Check each line of the entries for "with" and report the ones that have it.

Collected data entries
____
RrC8195_p1 targets
Raphanus raphanistrum, PlantRegMap

Method: promoter scan with the factor's binding motif, no further support

Genes with the motif in their promoter (927):
RrC595_p8, RrC3605_p2, RrC5027_p3, RrC3229_p2, RrC3202_p1, RrC2139_p2, RrC1805_p4, RrC4643_p2, RrC1641_p3, RrC8198_p1, RrC590_p9, RrC8339_p1, RrC3213_p4, RrC25613_p1, RrC7561_p2, RrC2421_p2, RrC29514_p1, RrC966_p1, RrC2858_p1, RrC580_p2, RrC233_p2, RrC10501_p2, RrC13810_p1, RrC226_p9, RrC5148_p2,
RrC3869_p2, RrC9_p11, RrC146_p10, RrC14855_p1, RrC5623_p1, RrC17577_p1, RrC7173_p3, RrC4493_p1, RrC414_p9, RrC1325_p6, RrC3315_p1, RrC656_p1, RrC3116_p1, RrC13126_p1, RrC6558_p3, RrC10455_p1, RrC616_p4, RrC19138_p1, RrC11718_p1, RrC17438_p1, RrC4911_p2, RrC25_p2, RrC11711_p2, RrC2909_p3, RrC3375_p4,
RrC30269_p1, RrC425_p10, RrC40_p2, RrC10353_p1, RrC4749_p1, RrC4505_p2, RrC1369_p2, RrC556_p8, RrC14485_p1, RrC15826_p1, RrC2626_p4, RrC37_p3, RrC3058_p4, RrC7094_p1, RrC14650_p1, RrC1337_p6, RrC1346_p3, RrC808_p5, RrC1518_p8, RrC18362_p1, RrC2946_p3, RrC8801_p2, RrC14779_p1, RrC28_p2, RrC472_p2,
RrC14779_p2, RrC733_p3, RrC2433_p2, RrC27775_p1, RrC8312_p1, RrC28757_p1, RrC6480_p3, RrC4780_p5, RrC2870_p1, RrC18984_p2, RrC8063_p1, RrC2531_p3, RrC4505_p3, RrC11780_p1, RrC5179_p1, RrC1963_p5, RrC303_p5, RrC4226_p1, RrC23580_p1, RrC2268_p1, RrC7892_p1, RrC1060_p6, RrC937_p10, RrC4945_p2, RrC1470_p4,
RrC636_p2, RrC16737_p1, RrC1548_p3, RrC17511_p1, RrC3487_p1, RrC1635_p4, RrC23933_p1, RrC3033_p2, RrC1837_p1, RrC1216_p4, RrC6873_p3, RrC1498_p3, RrC7095_p2, RrC21008_p1, RrC1988_p2, RrC815_p1, RrC866_p5, RrC16821_p1, RrC1110_p1, RrC1993_p2, RrC1551_p1, RrC11533_p1, RrC2353_p4, RrC7216_p1, RrC8299_p1,
RrC3911_p2, RrC12914_p1, RrC1299_p4, RrC5976_p2, RrC4835_p2, RrC24733_p1, RrC3899_p3, RrC28_p3, RrC1911_p3, RrC13315_p1, RrC3605_p3, RrC2110_p3, RrC18965_p1, RrC879_p4, RrC193_p10, RrC6836_p2, RrC3302_p2, RrC10256_p1, RrC6044_p1, RrC460_p5, RrC3_p7, RrC10266_p1, RrC26503_p1, RrC46008_p1, RrC3231_p4,
RrC8886_p2, RrC2608_p5, RrC8650_p3, RrC11798_p2, RrC1852_p1, RrC987_p6, RrC9489_p1, RrC22848_p1, RrC18792_p1, RrC9883_p1, RrC1526_p1, RrC19017_p1, RrC357_p8, RrC10009_p1, RrC15413_p1, RrC32368_p1, RrC2959_p3, RrC7095_p1, RrC419_p6, RrC30617_p1, RrC4073_p4, RrC4905_p2, RrC4000_p2, RrC16738_p1, RrC5894_p2,
RrC847_p6, RrC10785_p2, RrC1177_p2, RrC1685_p1, RrC845_p2, RrC195_p3, RrC3375_p2, RrC211_p6, RrC115_p12, RrC10235_p1, RrC1031_p2, RrC740_p5, RrC612_p3, RrC23766_p1, RrC37496_p1, RrC8414_p4, RrC31282_p1, RrC5767_p1, RrC1851_p1, RrC5668_p1, RrC109_p4, RrC1111_p3, RrC669_p7, RrC8024_p1, RrC9107_p1,
RrC3927_p2, RrC3440_p3, RrC495_p7, RrC201_p4, RrC1817_p3, RrC3_p14, RrC81_p1, RrC5945_p2, RrC1300_p1, RrC1267_p6, RrC2098_p4, RrC5073_p1, RrC11109_p2, RrC237_p6, RrC1299_p5, RrC265_p4, RrC1531_p6, RrC3050_p4, RrC762_p1, RrC8163_p2, RrC5859_p3, RrC39386_p1, RrC3549_p1, RrC7543_p2, RrC1136_p1,
RrC488_p2, RrC5245_p2, RrC6344_p1, RrC1209_p2, RrC715_p1, RrC5608_p1, RrC4095_p2, RrC908_p6, RrC110_p14, RrC16576_p1, RrC3167_p1, RrC10403_p1, RrC4561_p3, RrC345_p1, RrC3398_p2, RrC16468_p1, RrC8_p14, RrC21633_p1, RrC12345_p1, RrC2168_p4, RrC580_p5, RrC4709_p1, RrC3285_p6, RrC3676_p2, RrC1755_p5,
RrC13852_p3, RrC22799_p1, RrC306_p6, RrC29416_p1, RrC10458_p1, RrC12626_p2, RrC136_p1, RrC6254_p2, RrC4166_p1, RrC6726_p2, RrC14763_p1, RrC1447_p2, RrC4604_p3, RrC14432_p2, RrC196_p8, RrC266_p1, RrC3417_p1, RrC2879_p3, RrC4053_p1, RrC3437_p2, RrC4728_p1, RrC25316_p1, RrC2063_p1, RrC7062_p2, RrC4058_p1,
RrC12791_p1, RrC1011_p5, RrC3311_p4, RrC661_p2, RrC30907_p1, RrC26279_p1, RrC147_p10, RrC3454_p1, RrC19563_p1, RrC18250_p1, RrC83_p8, RrC2435_p2, RrC244_p4, RrC13749_p1, RrC2510_p3, RrC6210_p3, RrC4817_p3, RrC3604_p1, RrC4600_p2, RrC4833_p1, RrC4983_p2, RrC524_p5, RrC3311_p3, RrC8501_p1, RrC12512_p1,
RrC1441_p5, RrC5606_p3, RrC1645_p2, RrC4739_p1, RrC11410_p1, RrC178_p6, RrC3164_p1, RrC1904_p2, RrC1122_p3, RrC4055_p1, RrC876_p1, RrC9894_p2, RrC761_p2, RrC1283_p4, RrC2658_p3, RrC3444_p3, RrC3901_p3, RrC892_p4, RrC301_p2, RrC988_p1, RrC3437_p1, RrC6612_p4, RrC4934_p1, RrC10405_p2, RrC3583_p1,
RrC7819_p1, RrC4896_p2, RrC16115_p2, RrC11509_p1, RrC3440_p4, RrC11249_p1, RrC25015_p1, RrC24749_p1, RrC15630_p1, RrC57554_p1, RrC4599_p2, RrC2655_p2, RrC9725_p1, RrC8064_p1, RrC845_p1, RrC2552_p1, RrC477_p1, RrC6226_p4, RrC12608_p1, RrC5161_p2, RrC577_p6, RrC2773_p7, RrC14265_p1, RrC12333_p1, RrC247_p4,
RrC10913_p2, RrC13695_p1, RrC20_p17, RrC351_p4, RrC21822_p1, RrC4365_p2, RrC665_p4, RrC721_p4, RrC15491_p1, RrC17019_p1, RrC2247_p2, RrC6984_p1, RrC23459_p2, RrC6452_p3, RrC37967_p1, RrC4157_p3, RrC1040_p1, RrC21907_p1, RrC13886_p2, RrC6452_p4, RrC2297_p1, RrC1359_p3, RrC153_p3, RrC11700_p3, RrC52_p5,
RrC247_p8, RrC14748_p1, RrC463_p3, RrC479_p2, RrC9071_p1, RrC4794_p1, RrC3477_p2, RrC15765_p1, RrC1881_p6, RrC7343_p1, RrC42_p5, RrC855_p2, RrC1021_p4, RrC6786_p2, RrC17951_p1, RrC1879_p2, RrC4894_p1, RrC4850_p5, RrC17114_p1, RrC7020_p2, RrC1518_p9, RrC1214_p3, RrC9424_p2, RrC2500_p5, RrC2204_p2,
RrC3583_p5, RrC3930_p1, RrC18229_p1, RrC946_p1, RrC19_p4, RrC4630_p1, RrC4063_p2, RrC3338_p1, RrC1719_p4, RrC7802_p1, RrC8123_p2, RrC203_p1, RrC954_p2, RrC3145_p4, RrC8980_p1, RrC9957_p2, RrC18015_p1, RrC14997_p1, RrC4188_p2, RrC9593_p1, RrC159_p9, RrC6826_p2, RrC1690_p4, RrC64177_p1, RrC1051_p5,
RrC4433_p1, RrC1326_p2, RrC3549_p3, RrC2901_p1, RrC24348_p1, RrC3946_p2, RrC1881_p3, RrC148_p3, RrC17_p13, RrC2674_p5, RrC9957_p1, RrC5150_p5, RrC3983_p3, RrC7780_p2, RrC2461_p1, RrC8082_p2, RrC3393_p4, RrC2432_p3, RrC2170_p2, RrC6960_p1, RrC9695_p2, RrC2702_p1, RrC35023_p1, RrC3457_p1, RrC3626_p1,
RrC1082_p4, RrC18851_p2, RrC22393_p1, RrC1838_p2, RrC2747_p2, RrC2202_p4, RrC984_p3, RrC3108_p3, RrC481_p2, RrC841_p4, RrC5405_p2, RrC3763_p2, RrC173_p12, RrC7641_p1, RrC1815_p2, RrC3027_p1, RrC10754_p1, RrC5367_p3, RrC450_p1, RrC233_p6, RrC14852_p1, RrC1739_p6, RrC979_p1, RrC3672_p3, RrC6564_p1,
RrC628_p1, RrC1216_p3, RrC765_p4, RrC3250_p3, RrC9399_p1, RrC5132_p3, RrC11908_p2, RrC31474_p1, RrC10033_p2, RrC19054_p1, RrC1834_p1, RrC7455_p1, RrC543_p6, RrC135_p6, RrC21796_p1, RrC19434_p1, RrC13349_p1, RrC2282_p2, RrC523_p7, RrC6470_p2, RrC29242_p1, RrC337_p4, RrC300_p4, RrC8216_p1, RrC1969_p2,
RrC1379_p1, RrC481_p3, RrC6923_p1, RrC124_p2, RrC1241_p3, RrC4253_p2, RrC2235_p1, RrC736_p1, RrC23486_p1, RrC2708_p2, RrC7898_p2, RrC20008_p1, RrC6082_p2, RrC522_p1, RrC656_p5, RrC27869_p1, RrC2093_p2, RrC917_p2, RrC4676_p2, RrC3923_p3, RrC21342_p2, RrC4402_p3, RrC7270_p2, RrC7982_p1, RrC15216_p1,
RrC3306_p5, RrC15584_p1, RrC25478_p1, RrC1502_p4, RrC10594_p1, RrC3918_p1, RrC302_p10, RrC1310_p2, RrC14908_p1, RrC2400_p2, RrC13007_p2, RrC1244_p3, RrC6_p1, RrC15708_p1, RrC886_p2, RrC2149_p3, RrC9539_p1, RrC7276_p1, RrC14763_p2, RrC2114_p2, RrC1419_p4, RrC1930_p5, RrC6876_p3, RrC16587_p2, RrC1847_p2,
RrC2908_p2, RrC2592_p3, RrC5843_p4, RrC2090_p5, RrC976_p6, RrC4288_p1, RrC4573_p2, RrC7014_p2, RrC15578_p1, RrC5713_p1, RrC9586_p1, RrC10931_p2, RrC327_p1, RrC8075_p3, RrC31140_p1, RrC1136_p2, RrC4050_p3, RrC1273_p4, RrC2044_p2, RrC27_p5, RrC275_p1, RrC6715_p1, RrC2973_p1, RrC265_p3, RrC1873_p1,
RrC2036_p2, RrC3638_p1, RrC919_p3, RrC8287_p3, RrC3619_p2, RrC7771_p1, RrC8856_p1, RrC9803_p1, RrC242_p5, RrC304_p4, RrC4607_p1, RrC3648_p1, RrC2509_p1, RrC1211_p2, RrC15765_p2, RrC937_p9, RrC7393_p1, RrC990_p5, RrC24212_p1, RrC2492_p1, RrC256_p7, RrC3091_p1, RrC573_p5, RrC9290_p3, RrC11014_p1,
RrC968_p1, RrC976_p4, RrC10405_p1, RrC27097_p1, RrC44_p7, RrC1314_p2, RrC32234_p1, RrC827_p2, RrC12691_p2, RrC7706_p1, RrC7439_p2, RrC1491_p4, RrC3398_p1, RrC6737_p2, RrC353_p10, RrC23357_p1, RrC22334_p1, RrC13227_p1, RrC16129_p2, RrC3115_p2, RrC4006_p1, RrC1770_p2, RrC17922_p1, RrC7315_p1, RrC1281_p4,
RrC23190_p1, RrC802_p1, RrC1178_p1, RrC10108_p1, RrC2545_p2, RrC1069_p4, RrC19890_p1, RrC1360_p5, RrC3755_p3, RrC3958_p1, RrC12042_p1, RrC564_p4, RrC254_p8, RrC328_p3, RrC15787_p1, RrC6941_p1, RrC14285_p1, RrC451_p7, RrC2403_p1, RrC1820_p2, RrC10256_p2, RrC3048_p2, RrC10109_p1, RrC3855_p1, RrC18229_p2,
RrC110_p13, RrC765_p5, RrC3910_p1, RrC796_p6, RrC784_p2, RrC8639_p1, RrC21279_p1, RrC193_p6, RrC3651_p4, RrC11196_p1, RrC5698_p1, RrC1244_p4, RrC20627_p1, RrC568_p8, RrC19343_p1, RrC30851_p1, RrC2063_p2, RrC301_p3, RrC33_p6, RrC23267_p1, RrC3818_p1, RrC1059_p1, RrC855_p4, RrC7281_p2, RrC12109_p1,
RrC9679_p1, RrC19588_p1, RrC774_p1, RrC4896_p1, RrC10903_p1, RrC245_p4, RrC1964_p2, RrC5428_p2, RrC834_p6, RrC14533_p1, RrC4650_p2, RrC1005_p2, RrC5681_p1, RrC3090_p1, RrC723_p5, RrC429_p5, RrC1509_p4, RrC3411_p1, RrC9_p10, RrC14513_p1, RrC9_p12, RrC578_p2, RrC7370_p1, RrC9276_p1, RrC4063_p3,
RrC7852_p1, RrC895_p1, RrC2127_p2, RrC1095_p7, RrC17600_p1, RrC48_p3, RrC2282_p1, RrC12855_p1, RrC3712_p2, RrC13649_p1, RrC5011_p1, RrC1020_p4, RrC392_p5, RrC23079_p1, RrC214_p3, RrC4613_p3, RrC18084_p1, RrC13436_p2, RrC3783_p4, RrC3421_p2, RrC23624_p1, RrC2774_p1, RrC2010_p1, RrC345_p2, RrC5694_p2,
RrC3695_p1, RrC7454_p2, RrC5892_p4, RrC740_p6, RrC7921_p1, RrC8500_p2, RrC197_p5, RrC20_p7, RrC951_p7, RrC87_p17, RrC1288_p2, RrC6068_p1, RrC16_p3, RrC3087_p4, RrC170_p12, RrC7781_p2, RrC14312_p2, RrC1133_p6, RrC10654_p3, RrC3343_p4, RrC1519_p5, RrC1177_p4, RrC145_p1, RrC1373_p3, RrC9378_p1,
RrC9558_p1, RrC6176_p1, RrC37_p2, RrC79_p2, RrC564_p3, RrC5438_p1, RrC3039_p3, RrC1095_p6, RrC2529_p2, RrC576_p4, RrC761_p1, RrC4644_p1, RrC17951_p2, RrC368_p6, RrC7476_p3, RrC2759_p1, RrC490_p5, RrC2268_p2, RrC723_p4, RrC653_p3, RrC13905_p1, RrC284_p7, RrC5908_p1, RrC11627_p1, RrC10797_p2,
RrC12050_p2, RrC23066_p1, RrC24818_p1, RrC98_p6, RrC6665_p2, RrC10847_p2, RrC684_p3, RrC101_p1, RrC6_p7, RrC12439_p1, RrC1852_p2, RrC2309_p1, RrC14_p2, RrC7520_p1, RrC12662_p1, RrC7849_p1, RrC15278_p1, RrC13448_p1, RrC2548_p2, RrC27884_p1, RrC7070_p1, RrC1402_p2, RrC766_p4, RrC9402_p1, RrC9393_p1,
RrC250_p1, RrC20668_p2, RrC9715_p3, RrC27730_p1, RrC696_p5, RrC1258_p1, RrC1233_p5, RrC1150_p3, RrC9481_p2, RrC12416_p1, RrC421_p9, RrC40412_p1, RrC7886_p2, RrC5002_p2, RrC18181_p1, RrC6962_p1, RrC18400_p2, RrC8283_p3, RrC4214_p2, RrC7603_p1, RrC98_p7, RrC8537_p2, RrC6910_p3, RrC14827_p2, RrC1844_p5,
RrC421_p8, RrC3086_p2, RrC6605_p1, RrC9181_p1, RrC4654_p3, RrC13787_p1, RrC523_p2, RrC21055_p1, RrC14853_p1, RrC48_p2, RrC144_p3, RrC3908_p3, RrC6714_p1, RrC16619_p1, RrC2510_p4, RrC474_p4, RrC1258_p3, RrC17465_p1, RrC6712_p2, RrC3096_p1, RrC3683_p3, RrC9028_p1, RrC7916_p2, RrC2463_p5, RrC4613_p2,
RrC72_p7, RrC544_p7, RrC618_p4, RrC3497_p1, RrC419_p5, RrC11503_p1, RrC2531_p4, RrC17242_p2, RrC4600_p1, RrC4172_p1, RrC72_p2, RrC11452_p1, RrC7420_p1, RrC1526_p3, RrC4020_p2, RrC33064_p1, RrC3310_p3, RrC3069_p1, RrC8058_p2, RrC17601_p1, RrC4040_p2, RrC7546_p1, RrC1340_p3, RrC7585_p1, RrC47139_p1,
RrC1691_p2, RrC52_p7, RrC9695_p3, RrC14855_p2, RrC140_p7, RrC26108_p1, RrC1869_p6, RrC22672_p1, RrC6861_p4, RrC4762_p1, RrC19_p1, RrC2776_p1, RrC4055_p2, RrC10242_p1, RrC16479_p2, RrC5009_p1, RrC4161_p1, RrC1823_p3, RrC1924_p2, RrC113_p1, RrC2852_p2, RrC544_p3, RrC2723_p3, RrC1032_p3, RrC4925_p4,
RrC1133_p5, RrC5491_p1, RrC547_p7, RrC24489_p1, RrC6968_p2, RrC10851_p1, RrC30549_p1, RrC34_p3, RrC842_p2, RrC17805_p1, RrC62_p4, RrC7510_p2, RrC21580_p1, RrC2_p7, RrC539_p8, RrC121_p3, RrC3058_p5, RrC7159_p3, RrC264_p5, RrC15100_p1, RrC1754_p2, RrC4177_p2, RrC15138_p1, RrC10895_p1, RrC1197_p5,
RrC8368_p1, RrC1191_p2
____
== Answer box ==
Method: promoter scan with the factor's binding motif, no further support
Genes with the motif in their promoter (927):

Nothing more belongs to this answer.